I’d never really thought of Alice Sebold’s bestselling novel “The Lovely Bones” as a ghost story–though to call it haunting is an understatement, too. But there is no getting around the fact that the story’s protagonist, Susie Salmon, raped and killed at age 14, does become a ghost of sorts (when you really think about it), spending her afterlife in something like heaven, looking down on her family, watching them suffer her loss and agonizing over everyone’s inability to uncover the mystery of her tragic disappearance and death.

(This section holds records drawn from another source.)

PK21996.1, PK29014.1_2, PK16250.2_10, PK07024.1, PK13692.3_7, PK04583.2, PK02278.2_2, PK00614.1_2, PK08996.1_3, PK18162.1, PK05784.6, PK17369.1_2, PK28138.1, PK18768.1_2, PK22369.1_2, PK20479.1, PK09281.1, PK10073.16, PK07873.1, PK07012.1, PK18838.1_3, PK05814.2_2, PK28646.1, PK27944.1_3, PK18015.1,
PK00531.1, PK16299.1_125, PK07883.1_4, PK01253.1, PK00384.2_2, PK28751.1_2, PK01047.1_2, PK12875.1_2, PK20974.1, PK22467.1_3, PK02646.1_4, PK02677.1_115, PK05766.2_2, PK01969.2, PK08909.2_4, PK00879.1, PK13512.1_2, PK17310.1, PK00333.1, PK14384.1, PK11173.1, PK13567.1, PK17369.9_19, PK24155.1, PK24463.1,
PK25979.1, PK27423.1, PK19118.1, PK00533.2, PK03848.1, PK06574.1_2, PK12020.1_2, PK02677.1_59, PK02278.2_3, PK28751.1, PK28830.1_2, PK21836.1, PK17802.1, PK01128.1, PK09155.1, PK01117.1, PK05588.3, PK25014.1_3, PK06787.1, PK15261.1, PK20621.1, PK15904.1_2, PK14282.2_3, PK02052.3_2, PK02496.1_6,
PK01599.1, PK07597.2_2, PK10815.1_3, PK17369.9_5, PK05008.1, PK17802.1_2, PK28254.1_2, PK19027.1, PK13557.1, PK26482.1, PK02267.1_5, PK19783.1, PK02536.1, PK14248.1, PK05272.1_2, PK11742.1, PK21648.1_3, PK06828.1, PK01248.2, PK13214.1_4, PK27070.1_635, PK03090.1_3, PK09952.1, PK15642.1, PK00469.1,
PK12707.1_2, PK18562.1, PK26982.1_2, PK20340.1_3, PK01613.1, PK28283.1, PK11882.1, PK26099.1, PK15030.1, PK07214.2_2, PK28709.1_2, PK01023.14_139, PK06486.1_2, PK17286.1, PK14534.1_3, PK23180.1, PK15185.1_3, PK01896.1, PK08179.1, PK23505.1_3, PK10294.1_2, PK18562.1_3, PK08138.1, PK27145.1_2, PK14285.1_2,
PK13765.1, PK03290.1_2, PK17167.1, PK16674.1_2, PK18839.1, PK09072.1, PK14188.1, PK17518.1_16, PK17518.1_3, PK18647.1_2, PK06478.1_2, PK13165.2, PK25481.1, PK12275.4_7, PK04488.1, PK21794.1, PK14488.2, PK01896.1_2, PK18761.1, PK15512.1, PK07478.1, PK10865.2, PK17520.1, PK21212.1, PK03098.1_4,
PK27964.1, PK05814.2, PK06354.1, PK14033.1_4, PK29413.1, PK27524.1, PK05561.1_2, PK02817.3, PK01190.4, PK01658.1, PK26964.1_3, PK07772.1_2, PK28024.1, PK06746.1, PK03426.1, PK12707.2_4, PK18514.1_2, PK07913.1, PK05226.1_2, PK14033.1_3, PK27491.1_2, PK05075.3, PK06521.2, PK15834.2_2, PK01327.3,
PK00103.3_2, PK14590.1, PK06615.1, PK05814.1, PK13692.4_17, PK02677.2_70, PK02019.1_3, PK29646.1, PK02978.2, PK25171.1_5, PK19268.1_2, PK09237.1, PK04441.1, PK25826.1_2, PK05089.1_2, PK02987.2_223, PK09649.1_2, PK27750.1_3, PK25332.1_3, PK29525.1_2, PK22901.1_2, PK03046.1, PK19200.1, PK11945.4_2, PK16498.1_2,
PK05127.1, PK28968.1, PK06681.1, PK29853.1_2, PK27790.1, PK17167.1_4, PK16436.1, PK15834.2_3, PK16368.1, PK10979.1_2, PK26227.1, PK17355.1, PK23829.1, PK06478.1, PK01896.2, PK18514.1, PK06319.1_2, PK05692.1_2, PK08072.1, PK07976.2_2, PK22969.1_5, PK08115.1, PK02506.1, PK26679.1, PK14590.1_3,
PK10935.1_3, PK13214.1_3, PK07340.2, PK21034.1, PK04346.1, PK17369.9_11, PK09692.2, PK08280.2, PK16299.1_48, PK02677.2_54, PK07682.1_3, PK17369.9_7, PK13062.1_2, PK07286.1, PK25494.1_3, PK05164.1_3, PK17727.1_2, PK21567.1_2, PK10935.4_4, PK09072.1_2, PK00080.1_3, PK10830.1_3, PK11136.1, PK17428.1_26, PK10658.1,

the lovely bones.jpgApparently for Peter Jackson bringing “The Lovely Bones” to the big screen, this story is most certainly a ghost story, though of a different sort than he is accustomed. In “Not His Typical Ghost Story (or Movie)” Terrence Rafferty of the New York Times writes:
“Things that go bump — and much, much worse — in the night have never fazed Peter Jackson. Far from it. At this point in his career, two decades and counting, a film without some form of ghoulie, ghostie or long-leggedy beastie (preferably in quantity) just wouldn’t seem like a Peter Jackson movie at all. So it’s reassuring, in a disquieting sort of way, that his latest film, “The Lovely Bones,” is a ghost story…The ghost in “The Lovely Bones”…isn’t as alarming as the specters Mr. Jackson usually traffics in: she’s a 14-year-old puzzled to have had her life ended abruptly by a neighborhood pervert, and she doesn’t so much haunt her family as look after them, from the lofty, helpless perspective of the afterlife.”
The fact that Peter Jackson is directing the movie may actually get me to the theater to see it. I will never forget reading this novel–I started it on an overnight transcontinental flight. This was a huge mistake. While everyone was shutting off lights to get some sleep, I was hooked so deep, so quickly that soon the light over my seat was the only one left illuminated on the entire plane. I read and read until the very end, feeling shattered, devastated, and angry upon finishing it. As much as I couldn’t stop reading the book I felt hijacked by a story so upsetting I almost wished I’d never heard of it.
But boy was it powerful. The idea of seeing it on the big screen is daunting. Though, there is a certain pull for me about the way people interpret the afterlife, and this, perhaps, will not allow me to resist. And then, I love ghost stories, and it’s hard to find one more moving than “The Lovely Bones.”